══ INFORMATION

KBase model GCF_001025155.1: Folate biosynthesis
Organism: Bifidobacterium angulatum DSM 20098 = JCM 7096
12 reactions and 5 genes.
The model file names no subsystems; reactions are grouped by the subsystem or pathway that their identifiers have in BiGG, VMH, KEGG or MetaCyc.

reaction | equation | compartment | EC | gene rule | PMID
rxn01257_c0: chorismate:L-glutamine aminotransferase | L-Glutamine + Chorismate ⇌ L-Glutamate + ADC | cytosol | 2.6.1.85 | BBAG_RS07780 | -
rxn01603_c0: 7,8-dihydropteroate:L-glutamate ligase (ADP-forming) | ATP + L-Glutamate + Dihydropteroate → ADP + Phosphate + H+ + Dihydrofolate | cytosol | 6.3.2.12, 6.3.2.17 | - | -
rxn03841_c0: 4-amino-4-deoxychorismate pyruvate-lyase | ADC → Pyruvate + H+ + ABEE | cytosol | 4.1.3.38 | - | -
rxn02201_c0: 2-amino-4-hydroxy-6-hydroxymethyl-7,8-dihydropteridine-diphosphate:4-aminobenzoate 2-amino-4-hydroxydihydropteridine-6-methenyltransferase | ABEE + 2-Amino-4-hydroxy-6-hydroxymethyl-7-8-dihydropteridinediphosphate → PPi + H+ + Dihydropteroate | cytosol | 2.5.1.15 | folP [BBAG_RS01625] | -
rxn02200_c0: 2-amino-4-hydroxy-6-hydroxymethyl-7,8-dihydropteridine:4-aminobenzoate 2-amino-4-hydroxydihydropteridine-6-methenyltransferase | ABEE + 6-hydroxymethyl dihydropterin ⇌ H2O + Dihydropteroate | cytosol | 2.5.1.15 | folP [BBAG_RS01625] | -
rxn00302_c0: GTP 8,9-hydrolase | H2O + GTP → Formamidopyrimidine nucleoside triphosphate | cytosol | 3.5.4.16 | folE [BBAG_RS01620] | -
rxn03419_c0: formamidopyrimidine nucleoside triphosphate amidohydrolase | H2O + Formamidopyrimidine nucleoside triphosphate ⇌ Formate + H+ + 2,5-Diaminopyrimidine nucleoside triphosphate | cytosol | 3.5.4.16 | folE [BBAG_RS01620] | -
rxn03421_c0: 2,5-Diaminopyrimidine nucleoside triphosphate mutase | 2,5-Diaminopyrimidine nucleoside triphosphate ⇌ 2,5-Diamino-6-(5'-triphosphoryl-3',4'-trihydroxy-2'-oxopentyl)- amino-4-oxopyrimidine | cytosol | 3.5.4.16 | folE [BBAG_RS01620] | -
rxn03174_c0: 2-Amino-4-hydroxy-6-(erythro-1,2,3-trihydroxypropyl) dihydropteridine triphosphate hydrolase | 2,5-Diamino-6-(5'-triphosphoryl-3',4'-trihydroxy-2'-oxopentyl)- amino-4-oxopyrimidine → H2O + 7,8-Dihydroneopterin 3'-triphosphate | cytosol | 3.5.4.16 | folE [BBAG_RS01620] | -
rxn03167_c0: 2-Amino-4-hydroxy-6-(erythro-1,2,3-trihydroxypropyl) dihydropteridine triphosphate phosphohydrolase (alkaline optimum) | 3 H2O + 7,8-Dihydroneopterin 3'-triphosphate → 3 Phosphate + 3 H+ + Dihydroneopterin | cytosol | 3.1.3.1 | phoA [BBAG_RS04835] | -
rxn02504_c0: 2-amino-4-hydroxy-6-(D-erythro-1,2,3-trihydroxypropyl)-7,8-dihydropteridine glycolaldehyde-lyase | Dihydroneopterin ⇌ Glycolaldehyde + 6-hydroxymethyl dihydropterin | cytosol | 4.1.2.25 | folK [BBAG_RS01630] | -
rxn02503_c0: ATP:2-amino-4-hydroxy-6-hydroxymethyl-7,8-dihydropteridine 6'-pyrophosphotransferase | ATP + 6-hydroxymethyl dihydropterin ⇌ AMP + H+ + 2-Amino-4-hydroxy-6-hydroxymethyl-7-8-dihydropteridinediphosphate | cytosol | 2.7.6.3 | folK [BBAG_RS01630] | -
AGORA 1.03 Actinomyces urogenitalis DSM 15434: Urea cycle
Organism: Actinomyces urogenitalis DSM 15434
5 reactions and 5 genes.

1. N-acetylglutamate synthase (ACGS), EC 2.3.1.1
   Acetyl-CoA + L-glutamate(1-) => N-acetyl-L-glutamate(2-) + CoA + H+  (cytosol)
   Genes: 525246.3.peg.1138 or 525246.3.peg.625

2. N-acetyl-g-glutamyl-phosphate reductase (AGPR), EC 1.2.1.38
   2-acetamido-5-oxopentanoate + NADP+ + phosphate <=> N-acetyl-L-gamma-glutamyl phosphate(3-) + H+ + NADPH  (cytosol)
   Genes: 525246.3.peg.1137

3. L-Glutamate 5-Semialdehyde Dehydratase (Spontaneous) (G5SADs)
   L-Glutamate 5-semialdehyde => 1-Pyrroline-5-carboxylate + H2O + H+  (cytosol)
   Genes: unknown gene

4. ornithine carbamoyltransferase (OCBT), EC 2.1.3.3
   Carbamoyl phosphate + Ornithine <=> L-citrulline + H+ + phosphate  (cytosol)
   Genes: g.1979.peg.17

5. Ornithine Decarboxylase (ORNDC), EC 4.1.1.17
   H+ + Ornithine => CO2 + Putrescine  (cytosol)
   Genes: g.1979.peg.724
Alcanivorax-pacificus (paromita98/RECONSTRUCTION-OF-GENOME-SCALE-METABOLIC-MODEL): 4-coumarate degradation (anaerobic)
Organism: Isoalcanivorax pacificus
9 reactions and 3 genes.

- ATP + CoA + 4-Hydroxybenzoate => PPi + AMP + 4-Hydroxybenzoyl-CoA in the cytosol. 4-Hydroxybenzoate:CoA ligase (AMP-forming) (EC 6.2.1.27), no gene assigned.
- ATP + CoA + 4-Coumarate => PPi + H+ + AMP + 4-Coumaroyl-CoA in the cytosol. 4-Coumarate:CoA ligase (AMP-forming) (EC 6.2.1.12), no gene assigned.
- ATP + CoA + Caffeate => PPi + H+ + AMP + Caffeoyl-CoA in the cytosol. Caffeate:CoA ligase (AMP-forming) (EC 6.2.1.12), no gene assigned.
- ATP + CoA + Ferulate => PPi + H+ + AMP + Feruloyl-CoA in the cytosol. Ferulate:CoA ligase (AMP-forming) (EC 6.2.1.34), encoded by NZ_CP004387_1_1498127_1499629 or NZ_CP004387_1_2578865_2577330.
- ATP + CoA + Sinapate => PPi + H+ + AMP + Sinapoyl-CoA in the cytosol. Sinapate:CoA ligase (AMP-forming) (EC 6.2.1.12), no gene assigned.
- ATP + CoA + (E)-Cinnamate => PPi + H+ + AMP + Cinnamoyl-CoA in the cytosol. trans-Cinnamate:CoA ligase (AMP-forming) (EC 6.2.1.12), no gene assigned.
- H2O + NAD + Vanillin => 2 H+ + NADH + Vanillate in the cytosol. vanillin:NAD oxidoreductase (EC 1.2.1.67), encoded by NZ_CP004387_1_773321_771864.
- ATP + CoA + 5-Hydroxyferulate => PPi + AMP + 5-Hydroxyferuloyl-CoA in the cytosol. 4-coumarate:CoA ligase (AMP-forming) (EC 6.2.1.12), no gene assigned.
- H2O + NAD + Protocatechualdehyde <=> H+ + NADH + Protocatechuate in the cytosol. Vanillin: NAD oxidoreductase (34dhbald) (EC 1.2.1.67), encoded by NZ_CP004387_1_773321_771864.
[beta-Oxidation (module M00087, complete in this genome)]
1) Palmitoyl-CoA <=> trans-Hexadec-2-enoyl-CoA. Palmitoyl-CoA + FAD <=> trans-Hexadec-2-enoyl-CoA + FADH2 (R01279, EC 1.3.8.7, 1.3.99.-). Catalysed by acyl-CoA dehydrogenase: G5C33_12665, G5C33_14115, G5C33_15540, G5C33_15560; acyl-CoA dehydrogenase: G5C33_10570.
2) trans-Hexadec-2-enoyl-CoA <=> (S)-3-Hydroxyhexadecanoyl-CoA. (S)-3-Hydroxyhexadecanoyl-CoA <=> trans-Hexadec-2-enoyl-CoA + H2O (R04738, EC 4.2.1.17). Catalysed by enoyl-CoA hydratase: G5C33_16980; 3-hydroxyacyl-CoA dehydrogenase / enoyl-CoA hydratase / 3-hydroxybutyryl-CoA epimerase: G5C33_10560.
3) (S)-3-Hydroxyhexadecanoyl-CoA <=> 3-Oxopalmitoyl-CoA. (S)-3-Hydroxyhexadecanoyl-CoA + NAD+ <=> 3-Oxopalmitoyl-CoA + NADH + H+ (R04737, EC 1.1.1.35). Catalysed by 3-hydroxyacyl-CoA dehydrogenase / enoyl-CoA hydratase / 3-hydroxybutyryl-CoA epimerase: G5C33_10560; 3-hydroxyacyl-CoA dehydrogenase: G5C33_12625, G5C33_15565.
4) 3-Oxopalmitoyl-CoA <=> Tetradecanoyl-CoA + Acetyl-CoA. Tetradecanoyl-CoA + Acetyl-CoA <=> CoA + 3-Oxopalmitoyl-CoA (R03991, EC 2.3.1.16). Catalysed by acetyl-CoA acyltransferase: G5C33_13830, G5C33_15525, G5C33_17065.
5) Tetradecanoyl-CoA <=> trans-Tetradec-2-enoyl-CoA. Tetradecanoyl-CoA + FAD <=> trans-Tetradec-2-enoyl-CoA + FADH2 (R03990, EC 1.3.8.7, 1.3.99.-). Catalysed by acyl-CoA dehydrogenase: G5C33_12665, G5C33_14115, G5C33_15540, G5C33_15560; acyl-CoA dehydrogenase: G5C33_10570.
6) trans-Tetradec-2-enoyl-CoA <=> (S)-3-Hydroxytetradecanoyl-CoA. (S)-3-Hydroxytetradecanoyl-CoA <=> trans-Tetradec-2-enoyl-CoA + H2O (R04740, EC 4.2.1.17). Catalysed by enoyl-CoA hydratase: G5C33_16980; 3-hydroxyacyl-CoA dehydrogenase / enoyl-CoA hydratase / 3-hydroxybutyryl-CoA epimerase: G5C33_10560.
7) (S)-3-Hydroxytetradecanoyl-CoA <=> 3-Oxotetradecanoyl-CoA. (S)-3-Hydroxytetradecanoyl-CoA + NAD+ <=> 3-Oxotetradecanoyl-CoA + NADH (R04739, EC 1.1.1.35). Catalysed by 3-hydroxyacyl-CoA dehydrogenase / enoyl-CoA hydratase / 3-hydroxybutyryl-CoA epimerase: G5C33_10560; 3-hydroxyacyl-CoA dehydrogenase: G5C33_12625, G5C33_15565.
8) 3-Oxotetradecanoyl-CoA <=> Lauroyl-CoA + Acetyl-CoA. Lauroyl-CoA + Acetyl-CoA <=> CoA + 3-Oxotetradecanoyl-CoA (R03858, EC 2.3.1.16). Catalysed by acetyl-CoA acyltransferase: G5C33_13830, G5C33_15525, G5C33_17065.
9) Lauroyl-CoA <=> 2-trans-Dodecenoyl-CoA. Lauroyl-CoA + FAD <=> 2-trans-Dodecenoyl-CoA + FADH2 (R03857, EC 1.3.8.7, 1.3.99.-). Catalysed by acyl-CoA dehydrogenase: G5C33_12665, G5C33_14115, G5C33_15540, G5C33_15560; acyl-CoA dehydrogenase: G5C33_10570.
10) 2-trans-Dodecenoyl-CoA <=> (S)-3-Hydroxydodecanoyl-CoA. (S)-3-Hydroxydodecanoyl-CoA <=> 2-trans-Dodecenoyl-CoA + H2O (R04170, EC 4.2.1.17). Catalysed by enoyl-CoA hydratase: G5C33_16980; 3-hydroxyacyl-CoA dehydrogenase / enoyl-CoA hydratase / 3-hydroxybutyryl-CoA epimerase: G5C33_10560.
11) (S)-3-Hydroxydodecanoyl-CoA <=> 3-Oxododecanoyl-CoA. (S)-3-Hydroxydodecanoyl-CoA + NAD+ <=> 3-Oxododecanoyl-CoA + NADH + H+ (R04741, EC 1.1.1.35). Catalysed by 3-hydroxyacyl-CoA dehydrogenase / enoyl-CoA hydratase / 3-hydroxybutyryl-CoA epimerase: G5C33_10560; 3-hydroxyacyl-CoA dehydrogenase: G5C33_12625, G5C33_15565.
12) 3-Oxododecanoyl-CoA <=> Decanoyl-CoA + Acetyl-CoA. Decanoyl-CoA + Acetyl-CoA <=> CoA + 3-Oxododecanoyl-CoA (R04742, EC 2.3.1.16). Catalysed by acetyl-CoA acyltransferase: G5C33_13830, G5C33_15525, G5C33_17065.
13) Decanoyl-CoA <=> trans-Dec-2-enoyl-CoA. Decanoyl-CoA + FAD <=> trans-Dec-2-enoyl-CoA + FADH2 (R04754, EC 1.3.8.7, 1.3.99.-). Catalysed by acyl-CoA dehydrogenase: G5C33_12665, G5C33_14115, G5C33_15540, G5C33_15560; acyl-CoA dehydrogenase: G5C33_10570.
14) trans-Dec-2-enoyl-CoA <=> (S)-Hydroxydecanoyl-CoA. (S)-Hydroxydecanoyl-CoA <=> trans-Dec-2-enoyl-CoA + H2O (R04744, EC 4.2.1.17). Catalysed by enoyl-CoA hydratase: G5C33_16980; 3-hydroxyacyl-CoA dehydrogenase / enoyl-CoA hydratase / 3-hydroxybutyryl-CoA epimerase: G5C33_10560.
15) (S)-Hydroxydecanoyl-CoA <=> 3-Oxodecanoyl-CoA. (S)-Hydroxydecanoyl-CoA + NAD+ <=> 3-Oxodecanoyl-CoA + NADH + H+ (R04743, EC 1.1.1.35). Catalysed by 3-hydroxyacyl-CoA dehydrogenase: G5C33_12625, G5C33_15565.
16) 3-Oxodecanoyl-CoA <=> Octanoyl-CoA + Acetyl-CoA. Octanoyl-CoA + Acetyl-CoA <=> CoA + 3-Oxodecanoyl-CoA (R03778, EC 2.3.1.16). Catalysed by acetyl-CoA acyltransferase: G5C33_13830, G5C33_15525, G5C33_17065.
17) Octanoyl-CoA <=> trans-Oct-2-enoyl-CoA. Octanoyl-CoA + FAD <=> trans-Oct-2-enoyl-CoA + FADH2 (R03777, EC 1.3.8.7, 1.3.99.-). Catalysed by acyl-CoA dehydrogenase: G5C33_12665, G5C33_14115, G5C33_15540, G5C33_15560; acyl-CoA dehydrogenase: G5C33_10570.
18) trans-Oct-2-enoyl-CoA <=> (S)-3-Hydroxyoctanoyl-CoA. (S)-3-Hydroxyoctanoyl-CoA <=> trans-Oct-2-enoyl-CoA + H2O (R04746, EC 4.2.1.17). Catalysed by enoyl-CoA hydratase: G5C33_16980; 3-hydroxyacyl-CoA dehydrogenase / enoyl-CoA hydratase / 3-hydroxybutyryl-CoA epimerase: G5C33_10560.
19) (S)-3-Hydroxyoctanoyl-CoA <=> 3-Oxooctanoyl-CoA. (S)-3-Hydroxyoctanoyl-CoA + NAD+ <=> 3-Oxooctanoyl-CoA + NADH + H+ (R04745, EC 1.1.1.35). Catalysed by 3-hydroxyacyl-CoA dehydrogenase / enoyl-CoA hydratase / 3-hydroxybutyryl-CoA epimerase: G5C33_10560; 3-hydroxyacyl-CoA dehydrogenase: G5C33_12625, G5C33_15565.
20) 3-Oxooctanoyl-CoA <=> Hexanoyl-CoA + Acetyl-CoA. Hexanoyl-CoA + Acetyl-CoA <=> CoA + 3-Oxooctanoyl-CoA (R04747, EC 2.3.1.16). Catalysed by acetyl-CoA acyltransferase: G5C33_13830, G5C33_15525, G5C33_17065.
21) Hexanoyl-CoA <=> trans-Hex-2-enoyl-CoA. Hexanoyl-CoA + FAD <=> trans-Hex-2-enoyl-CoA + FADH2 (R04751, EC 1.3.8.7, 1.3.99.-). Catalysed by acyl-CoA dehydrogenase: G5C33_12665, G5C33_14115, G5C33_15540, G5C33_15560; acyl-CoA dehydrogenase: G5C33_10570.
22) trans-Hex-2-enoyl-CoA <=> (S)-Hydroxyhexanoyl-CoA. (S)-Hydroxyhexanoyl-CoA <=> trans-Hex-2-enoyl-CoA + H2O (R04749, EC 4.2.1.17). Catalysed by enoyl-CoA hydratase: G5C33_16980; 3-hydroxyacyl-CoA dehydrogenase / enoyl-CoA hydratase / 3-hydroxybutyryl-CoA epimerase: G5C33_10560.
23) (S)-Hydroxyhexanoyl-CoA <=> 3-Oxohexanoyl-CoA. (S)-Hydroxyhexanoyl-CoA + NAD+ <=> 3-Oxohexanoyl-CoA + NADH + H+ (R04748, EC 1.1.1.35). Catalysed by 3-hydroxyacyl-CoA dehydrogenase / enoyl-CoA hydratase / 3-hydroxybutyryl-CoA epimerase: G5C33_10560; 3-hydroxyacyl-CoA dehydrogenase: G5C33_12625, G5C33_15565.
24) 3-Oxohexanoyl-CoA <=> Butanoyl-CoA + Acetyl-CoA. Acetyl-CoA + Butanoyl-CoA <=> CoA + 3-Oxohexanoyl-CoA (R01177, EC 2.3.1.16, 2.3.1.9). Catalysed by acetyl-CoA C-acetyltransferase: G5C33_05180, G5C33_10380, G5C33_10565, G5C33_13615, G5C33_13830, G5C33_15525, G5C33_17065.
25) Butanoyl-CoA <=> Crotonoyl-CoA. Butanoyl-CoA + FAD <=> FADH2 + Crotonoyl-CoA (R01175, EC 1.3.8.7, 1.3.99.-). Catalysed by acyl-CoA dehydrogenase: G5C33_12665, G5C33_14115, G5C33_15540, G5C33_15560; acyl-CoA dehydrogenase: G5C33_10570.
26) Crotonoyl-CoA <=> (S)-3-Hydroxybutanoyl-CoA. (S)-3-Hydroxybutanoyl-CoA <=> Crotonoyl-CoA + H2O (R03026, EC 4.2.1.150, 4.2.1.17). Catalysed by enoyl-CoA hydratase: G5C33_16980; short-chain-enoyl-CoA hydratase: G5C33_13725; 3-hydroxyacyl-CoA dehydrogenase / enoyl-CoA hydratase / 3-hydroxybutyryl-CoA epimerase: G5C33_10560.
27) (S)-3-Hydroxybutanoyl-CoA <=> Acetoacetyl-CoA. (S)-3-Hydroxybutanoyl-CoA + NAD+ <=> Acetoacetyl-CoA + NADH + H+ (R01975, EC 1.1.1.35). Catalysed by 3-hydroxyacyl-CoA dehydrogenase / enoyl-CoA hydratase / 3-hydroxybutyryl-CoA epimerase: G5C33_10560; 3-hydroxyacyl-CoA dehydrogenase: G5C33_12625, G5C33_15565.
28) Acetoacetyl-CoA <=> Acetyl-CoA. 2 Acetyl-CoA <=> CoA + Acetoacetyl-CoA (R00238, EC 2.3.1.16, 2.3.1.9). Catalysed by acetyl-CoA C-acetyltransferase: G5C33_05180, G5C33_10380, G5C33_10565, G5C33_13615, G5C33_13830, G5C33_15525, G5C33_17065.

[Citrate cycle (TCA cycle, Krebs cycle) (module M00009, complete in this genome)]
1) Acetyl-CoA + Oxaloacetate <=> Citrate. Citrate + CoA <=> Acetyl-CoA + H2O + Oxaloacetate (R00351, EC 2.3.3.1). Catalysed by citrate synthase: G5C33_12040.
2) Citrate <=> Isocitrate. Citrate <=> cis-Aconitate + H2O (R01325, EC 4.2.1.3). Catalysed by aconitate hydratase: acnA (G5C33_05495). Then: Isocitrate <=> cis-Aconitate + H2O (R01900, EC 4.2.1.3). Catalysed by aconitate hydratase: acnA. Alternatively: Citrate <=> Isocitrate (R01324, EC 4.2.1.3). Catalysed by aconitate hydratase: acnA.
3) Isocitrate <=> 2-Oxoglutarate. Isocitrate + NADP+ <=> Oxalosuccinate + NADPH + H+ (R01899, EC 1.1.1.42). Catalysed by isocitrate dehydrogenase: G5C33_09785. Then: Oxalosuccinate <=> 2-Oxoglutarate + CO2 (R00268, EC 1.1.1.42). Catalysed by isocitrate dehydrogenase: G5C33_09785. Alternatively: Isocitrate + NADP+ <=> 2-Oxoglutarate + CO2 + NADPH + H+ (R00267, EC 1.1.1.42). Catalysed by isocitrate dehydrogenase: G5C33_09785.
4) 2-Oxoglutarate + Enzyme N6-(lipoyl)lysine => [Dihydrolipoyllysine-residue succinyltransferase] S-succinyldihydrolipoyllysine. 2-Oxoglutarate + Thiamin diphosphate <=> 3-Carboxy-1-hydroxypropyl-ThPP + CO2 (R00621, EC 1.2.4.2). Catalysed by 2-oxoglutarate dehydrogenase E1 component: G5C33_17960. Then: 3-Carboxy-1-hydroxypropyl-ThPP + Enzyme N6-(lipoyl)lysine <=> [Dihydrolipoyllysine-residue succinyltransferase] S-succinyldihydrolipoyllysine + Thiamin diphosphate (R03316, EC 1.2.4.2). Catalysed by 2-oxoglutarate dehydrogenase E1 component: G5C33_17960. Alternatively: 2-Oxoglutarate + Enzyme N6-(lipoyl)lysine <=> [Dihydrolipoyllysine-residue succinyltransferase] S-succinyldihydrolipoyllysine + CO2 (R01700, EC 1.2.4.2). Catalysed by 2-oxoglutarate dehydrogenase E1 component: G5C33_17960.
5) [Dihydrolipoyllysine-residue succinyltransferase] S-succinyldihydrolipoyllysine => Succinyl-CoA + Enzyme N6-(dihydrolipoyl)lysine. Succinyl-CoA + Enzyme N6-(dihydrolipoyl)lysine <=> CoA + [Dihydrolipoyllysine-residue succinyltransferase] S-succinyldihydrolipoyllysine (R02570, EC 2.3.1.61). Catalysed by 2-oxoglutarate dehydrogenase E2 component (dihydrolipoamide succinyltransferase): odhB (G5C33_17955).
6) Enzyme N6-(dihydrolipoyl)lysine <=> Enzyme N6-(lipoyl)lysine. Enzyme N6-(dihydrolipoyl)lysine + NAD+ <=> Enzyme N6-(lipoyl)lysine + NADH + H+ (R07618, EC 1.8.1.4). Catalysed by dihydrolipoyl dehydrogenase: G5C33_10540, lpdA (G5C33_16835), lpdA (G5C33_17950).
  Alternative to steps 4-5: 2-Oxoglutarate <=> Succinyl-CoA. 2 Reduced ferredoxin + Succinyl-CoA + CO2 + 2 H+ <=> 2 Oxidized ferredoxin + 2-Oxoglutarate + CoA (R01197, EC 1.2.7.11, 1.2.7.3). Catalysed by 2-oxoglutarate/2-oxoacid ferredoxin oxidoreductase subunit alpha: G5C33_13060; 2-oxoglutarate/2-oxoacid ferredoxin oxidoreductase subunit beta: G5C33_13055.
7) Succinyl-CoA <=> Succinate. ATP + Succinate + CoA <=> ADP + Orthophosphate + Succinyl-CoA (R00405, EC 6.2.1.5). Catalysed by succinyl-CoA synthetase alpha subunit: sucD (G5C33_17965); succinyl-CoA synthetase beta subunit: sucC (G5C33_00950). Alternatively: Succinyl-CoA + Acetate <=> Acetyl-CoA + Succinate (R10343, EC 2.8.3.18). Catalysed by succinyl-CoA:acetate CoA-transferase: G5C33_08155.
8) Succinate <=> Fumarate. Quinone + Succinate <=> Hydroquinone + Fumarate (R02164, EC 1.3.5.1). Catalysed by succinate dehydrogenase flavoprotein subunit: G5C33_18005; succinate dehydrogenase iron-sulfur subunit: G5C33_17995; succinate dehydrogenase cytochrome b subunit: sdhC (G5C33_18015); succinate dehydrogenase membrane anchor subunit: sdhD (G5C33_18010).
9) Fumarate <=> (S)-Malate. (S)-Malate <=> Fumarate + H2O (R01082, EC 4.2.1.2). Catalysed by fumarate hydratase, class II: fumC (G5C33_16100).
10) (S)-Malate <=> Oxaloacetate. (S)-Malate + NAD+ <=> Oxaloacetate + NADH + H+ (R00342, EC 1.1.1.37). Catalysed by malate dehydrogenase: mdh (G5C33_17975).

════

WHAT THIS TASK INVOLVES: The lines needed are those in the data above that hold the string "complete"; copy each of them.

ANSWER TO THIS TASK:
[beta-Oxidation (module M00087, complete in this genome)]
[Citrate cycle (TCA cycle, Krebs cycle) (module M00009, complete in this genome)]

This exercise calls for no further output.